Exactly and only the lines from the one with "MSWAN_1841: signal recognition" through the end of the listing are to be transcribed, both ends included.

RECORDS TO USE

------------------------

Pathway: Quorum sensing - Methanobacterium paludis
KEGG pathway mew02024
Organism: Methanobacterium paludis (Prokaryotes > Archaea > Methanobacteriota > Methanobacterium)
Class: Cellular Processes > Cellular community - prokaryotes

Genes:
  MSWAN_0590: anthranilate synthase component I [K01657; EC 4.1.3.27]
  MSWAN_0591: glutamine amidotransferase of anthranilate synthase [K01658; EC 4.1.3.27]
  MSWAN_0168: glutamate decarboxylase [K01580; EC 4.1.1.15]
  MSWAN_1603: beta-lactamase domain-containing protein [K13075; EC 3.1.1.81]
  MSWAN_2166: Long-chain-fatty-acid--CoA ligase [K01897; EC 6.2.1.3]
  MSWAN_1447: preprotein translocase, SecY subunit [K03076]
  MSWAN_1841: signal recognition particle-docking protein FtsY [K03110]
  MSWAN_2286: Signal recognition 54 kDa protein [K03106; EC 3.6.5.4]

------------------------

REPLY TO THE EXERCISE
  MSWAN_1841: signal recognition particle-docking protein FtsY [K03110]
  MSWAN_2286: Signal recognition 54 kDa protein [K03106; EC 3.6.5.4]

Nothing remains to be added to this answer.